How to Reach Ukrainian-Speaking Families at Your Church
When a Ukrainian family walks through your church doors for the first time, they often carry stories most of us cannot imagine. Many fled war. Many left grandparents behind. Many haven't heard a sermon in their heart language in months — or years. If your community has welcomed Ukrainian refugees, neighbors, or coworkers and you want to truly include them in worship, this guide is for you. Reaching Ukrainian-speaking families at your church is one of the most meaningful forms of multilingual ministry happening in the U.S. and Canada today, and it does not require a Ukrainian-speaking pastor or expensive equipment to start.

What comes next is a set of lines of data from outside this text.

Alanine and aspartate metabolism in Erysipelotrichaceae bacterium 2 2 44A
Subsystem of AGORA2 Erysipelotrichaceae bacterium 2 2 44A, a genome-scale metabolic model of Erysipelotrichaceae bacterium 2 2 44A, version 2.01. It holds 9 reactions and 19 genes.

- L-alanine + H2O + NAD+ <-> H+ + NADH + Ammonium + Pyruvate in the cytosol. Alanine dehydrogenase (EC 1.4.1.1), encoded by HMPREF9022_RS05130.
- L-alanine <-> D-alanine in the cytosol. Alanine Racemase (EC 5.1.1.1), encoded by HMPREF9022_RS14640 or HMPREF9022_RS20025 or HMPREF9022_RS20020 or HMPREF9022_RS16345.
- 2 D-alanine + ATP -> ADP + D-Alanyl-D-alanine + H+ + phosphate in the cytosol. D-alanine--D-alanine ligase (EC 6.3.2.4), no gene assigned.
- L-aspartate + ATP + L-citrulline -> AMP + N(omega)-(L-Arginino)succinate + H+ + Diphosphate in the cytosol. Argininosuccinate Synthase (EC 6.3.4.5), encoded by HMPREF9022_RS24395.
- N(omega)-(L-Arginino)succinate <-> L-arginine + Fumarate in the cytosol. Argininosuccinate Lyase (EC 4.3.2.1), encoded by HMPREF9022_RS24400.
- L-aspartate + ATP + L-glutamine + H2O -> AMP + L-asparagine + L-glutamate + H+ + Diphosphate in the cytosol. Asparagine Synthase (Glutamine-Hydrolysing) (EC 6.3.5.4), encoded by HMPREF9022_RS07085 or HMPREF9022_RS05995 or HMPREF9022_RS02020.
- 2-Oxoglutarate + L-aspartate <-> L-glutamate + Oxaloacetate in the cytosol. Aspartate Transaminase (EC 2.6.1.1), encoded by HMPREF9022_RS06690 or HMPREF9022_RS11680 or HMPREF9022_RS12125 or HMPREF9022_RS02890 or HMPREF9022_RS20145 or HMPREF9022_RS10195 or HMPREF9022_RS17745.
- L-aspartate + ATP + Ammonium -> AMP + L-asparagine + H+ + Diphosphate in the cytosol. asparagine synthetase (EC 6.3.1.1), encoded by HMPREF9022_RS05465.
- L-aspartate -> Fumarate + Ammonium in the cytosol. L-aspartase (EC 4.3.1.1), encoded by HMPREF9022_RS07035.
Organism: Saccharomyces cerevisiae
Category: Metabolite Pathway / Metabolic

Summary
The biosynthesis of cardiolipin (CL) begins in the endoplasmic reticulum. Glycerone phosphate interacts with an NADPH resulting in the release of NADP and glycerol 3-phosphate. Glycerol 3-phosphate reacts with glycerol-3-phosphate O-acyltransferase resulting in the release of 1-acyl-sn-glycerol 3-phosphate (lysophosphatidic acid or LysoPA). The resulting compound reacts with an acyl-CoA via lysophosphatidate acyltransferase, resulting in the release of a phosphatidic acid (PA or 1,2-diacyl-sn-glycerol 3-phosphate). Phosphatidic acid is transported to the mitochondrial outer membrane. Once in, it gets transported into the mitochondrial inner membrane. The phosphatidic acid reacts with cytidine triphosphate through a phosphatidate cytidyltransferase resulting in the release of a CDP-diacylglycerol (CDP-DG). The resulting compound reacts with a glycerol 3-phosphate through a CDP-diacylglycerol-glycerol-3-phosphate 3-phosphatidyltransferase resulting in the release of cytidine monophosphate and phosphatidylglycerophosphate (PGP). PGP reacts with phosphatidylglycerophosphatase GEP4 resulting in the release of phosphatidylglycerol (PG). PG reacts with a CDP-DG through a cardiolipin synthase resulting in the release of CL and cytidine monophosphate. Cardiolipin remodelling begins with the removal of an acyl chain to form 1-monolysocardiolipin (1-MLCL) via the lipase Cld1p. This is followed by the enzyme Taz1p transferring an acyl chain from a phospholipid (e.g. phosphatidylcholine) to reform cardiolipin.

Steps
1. Hydrogen Ion + Glycerone phosphate + NADPH => NADP + Glycerol 3-phosphate
2. (2E)-Hexadecenoyl-CoA + Glycerol 3-phosphate => Coenzyme A + 1-palmitoylglycerol 3-phosphate; enzyme: Glycerol-3-phosphate O-acyltransferase (GPT2, SCT1)
3. Palmityl-CoA + 1-palmitoylglycerol 3-phosphate => Coenzyme A + PA(12:0/14:0); enzyme: oleoyl-CoA: lysophosphatidate acyltransferase (LOA1, ALE1, TGL4, SLC1, TGL5)
4. Transport: PA(12:0/14:0) [Mitochondrial Outer Membrane] => PA(12:0/14:0) [Inner Membrane]; transporter: Ups1/Mdm35p heterodimer (UPS1, MDM35)
5. Transport: PA(12:0/14:0) [Endoplasmic Reticulum] => PA(12:0/14:0) [Mitochondrial Outer Membrane]; transporter: ERMES COMPLEX (MMM1, MDM12, MDM10, MDM34)
6. Cytidine triphosphate + Hydrogen Ion + PA(12:0/14:0) => CDP-DG(12:0/14:0) + Pyrophosphate; enzyme: Phosphatidate cytidylyltransferase (CDS1, TAM41); EC 2.7.7.41
7. CDP-DG(12:0/14:0) + Glycerol 3-phosphate => Cytidine monophosphate + PGP(16:0/16:0) + Hydrogen Ion; enzyme: CDP-diacylglycerol--glycerol-3-phosphate 3-phosphatidyltransferase (PGS1); EC 2.7.8.5
8. Water + PGP(16:0/16:0) => PG(16:0/16:0) + Phosphate; enzyme: Phosphatidylglycerophosphatase GEP4, mitochondrial (GEP4); EC 3.1.3.27
9. CDP-DG(15:0/27:0) + PG(16:0/16:0) => Cytidine monophosphate + CL(12:0/14:0/15:0/27:0) + Hydrogen Ion; enzyme: Cardiolipin synthase (CMP-forming) (CRD1); EC 2.7.8.41
10. CL(12:0/14:0/15:0/27:0) => CL(12:0/14:0/15:0/27:0) (the change is not specified)
11. CL(12:0/14:0/15:0/27:0) => 1-MLCL(0:0/14:0/15:0/27:0); enzyme: lipase Cldp1 (CENPK1137D_3078)
12. 1-MLCL(0:0/14:0/15:0/27:0) => 2-MLCL(14:0/15:0/27:0/0:0)
13. 2-MLCL(14:0/15:0/27:0/0:0) => 2-MLCL(14:0/15:0/27:0/0:0) (the change is not specified)
14. 2-MLCL(14:0/15:0/27:0/0:0) => CL(12:0/14:0/15:0/27:0); enzyme: transacylase Taz1p (CENPK1137D_1833)

Proteins
Glycerol-3-phosphate O-acyltransferase 2 (GPT2, P36148); Glycerol-3-phosphate O-acyltransferase 1 (SCT1, P32784); acyl-CoA:lyso-phospholipid acyltransferase (ALE1, Q08548); Probable 1-acyl-sn-glycerol-3-phosphate acyltransferase (SLC1, P33333); Lipase 4 (TGL4, P36165); Lysophosphatidic acid:oleoyl-CoA acyltransferase 1 (LOA1, Q06508); Lipase 5 (TGL5, Q12043); CDP-diacylglycerol--glycerol-3-phosphate 3-phosphatidyltransferase (PGS1, P25578); Phosphatidate cytidylyltransferase, mitochondrial (TAM41, P53230); Phosphatidylglycerophosphatase GEP4, mitochondrial (GEP4, P38812); Protein UPS1, mitochondrial (UPS1, Q05776); Mitochondrial distribution and morphology protein 34 (MDM34, P53083); Phosphatidate cytidylyltransferase (CDS1, P38221); Mitochondrial distribution and morphology protein 35 (MDM35, O60200); Maintenance of mitochondrial morphology protein 1 (MMM1, P41800); Mitochondrial distribution and morphology protein 10 (MDM10, P18409); Mitochondrial distribution and morphology protein 12 (MDM12, Q92328); Cardiolipin synthase (CMP-forming) (CRD1, Q07560); lipase Cldp1 (CENPK1137D_3078, N1P9W4); transacylase Taz1p (CENPK1137D_1833, N1NWI7)

Metabolites
(2E)-Hexadecenoyl-CoA; 1-MLCL(0:0/14:0/15:0/27:0); 1-palmitoylglycerol 3-phosphate; 2-MLCL(14:0/15:0/27:0/0:0); CDP-DG(12:0/14:0); CDP-DG(15:0/27:0); CL(12:0/14:0/15:0/27:0); Coenzyme A; Cytidine monophosphate; Cytidine triphosphate; Glycerol 3-phosphate; Glycerone phosphate; Hydrogen Ion; NADP; NADPH; PA(12:0/14:0); PG(16:0/16:0); PGP(16:0/16:0); Palmityl-CoA; Phosphate; Pyrophosphate; Water

References
PMID 8196651, PMID 7961476, PMID 15210723, PMID 7476212, PMID 8789261, PMID 9169874, PMID 11544256, PMID 8196765, PMID 24374639, PMID 7608137, PMID 1332308, PMID 8972579, PMID 8203164

Pathway: Cardiolipin Biosynthesis CL(12:0/14:0/15:0/27:0) (SMP0005374, PW006172)
histidinebiosynthesis in an organism or community that the file does not name
Subsystem of Core_model_1_0_0_alpha (Subasree514/Flux_Simulations), a genome-scale metabolic model of an organism or community that the file does not name. It holds 10 reactions.

1. ATPPHOSPHORIBOSYLTRANS-RXN:NIL (ATPPHOSPHORIBOSYLTRANS_RXN_p), EC 2.4.2.17
   PRPP + ATP -> PPi + PHOSPHORIBOSYL-ATP  (plastid)

2. HISTPRATPHYD-RXN:Phosphoribosyl-ATP pyrophosphatase (HISTPRATPHYD_RXN_p), EC 3.6.1.31
   H2O + PHOSPHORIBOSYL-ATP -> PPi + H+ + PHOSPHORIBOSYL-AMP  (plastid)

3. HISTCYCLOHYD-RXN:Phosphoribosyl-AMP cyclohydrolase (HISTCYCLOHYD_RXN_p), EC 3.5.4.19
   PHOSPHORIBOSYL-AMP + H2O -> PHOSPHORIBOSYL-FORMIMINO-AICAR-P  (plastid)

4. PRIBFAICARPISOM-RXN:N-(5'-phospho-D-ribosylformimino)-5-amino-1-(5''-phosphoribosyl)-4- imidazole carboxamide isomerase (PRIBFAICARPISOM_RXN_p), EC 5.3.1.16
   PHOSPHORIBOSYL-FORMIMINO-AICAR-P -> PHOSPHORIBULOSYL-FORMIMINO-AICAR-P  (plastid)

5. GLUTAMIDOTRANS-RXN:NIL (GLUTAMIDOTRANS_RXN_p), EC 2.4.2.-
   PHOSPHORIBULOSYL-FORMIMINO-AICAR-P + L-Glutamine -> H+ + AICAR + D-ERYTHRO-IMIDAZOLE-GLYCEROL-P + L-Glutamate  (plastid)

6. IMIDPHOSDEHYD-RXN:Imidazoleglycerol-phosphate dehydratase (IMIDPHOSDEHYD_RXN_p), EC 4.2.1.19
   D-ERYTHRO-IMIDAZOLE-GLYCEROL-P -> IMIDAZOLE-ACETOL-P + H2O  (plastid)

7. HISTAMINOTRANS-RXN:Histidinol-phosphate aminotransferase (HISTAMINOTRANS_RXN_p), EC 2.6.1.9
   L-Glutamate + IMIDAZOLE-ACETOL-P -> 2-KETOGLUTARATE + L-HISTIDINOL-P  (plastid)

8. HISTIDPHOS-RXN:Histidinol-phosphatase (HISTIDPHOS_RXN_p), EC 3.1.3.15
   L-HISTIDINOL-P + H2O -> L-Histidinol + Pi  (plastid)

9. HISTOLDEHYD-RXN:Histidinol dehydrogenase (HISTOLDEHYD_RXN_p), EC 1.1.1.23
   NAD + L-Histidinol -> H+ + L-Histidinal + NADH  (plastid)

10. HISTALDEHYD-RXN:Histidinol dehydrogenase (HISTALDEHYD_RXN_p), EC 1.1.1.23
   H2O + L-Histidinal + NAD -> 2 H+ + NADH + L-Histidine  (plastid)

More than 350,000 Ukrainians have arrived in the United States since 2022 through the Uniting for Ukraine program and other humanitarian pathways, according to the U.S. Department of Homeland Security. Many of them are devout Orthodox, Catholic, Baptist, or Pentecostal believers looking for a spiritual home. Your church can be that home — and real-time AI translation makes it possible to welcome them this Sunday.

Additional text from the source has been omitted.